*** Exercise data

Organism: Paecilomyces variotii No. 5. Proteins placed by automatic annotation (unreviewed entries).

Sub-pathway: (S)-allantoin from urate
Step 1 of 3: factor independent urate hydroxylase (EC 1.7.3.3). Genes: PVAR5_2392 (V5FYS5)
  urate + O2 + H2O = 5-hydroxyisourate + H2O2 [RHEA:21368]

Pathway: urate degradation (purine metabolism) in Paecilomyces variotii No. 5.
Organism: Planotetraspora mira. Proteins placed by automatic annotation (unreviewed entries).

Sub-pathway: (S)-allantoin from urate
Step 1 of 3: factor independent urate hydroxylase (EC 1.7.3.3). Genes: Pmi06nite_02490 (A0A8J3TJE8)
  urate + O2 + H2O = 5-hydroxyisourate + H2O2 [RHEA:21368]

Pathway: urate degradation (purine metabolism) in Planotetraspora mira.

******

▶ **Work item**
Among the lines of the material, some contain the string "purine". State how many, and nothing more.

▶ **Task response**
2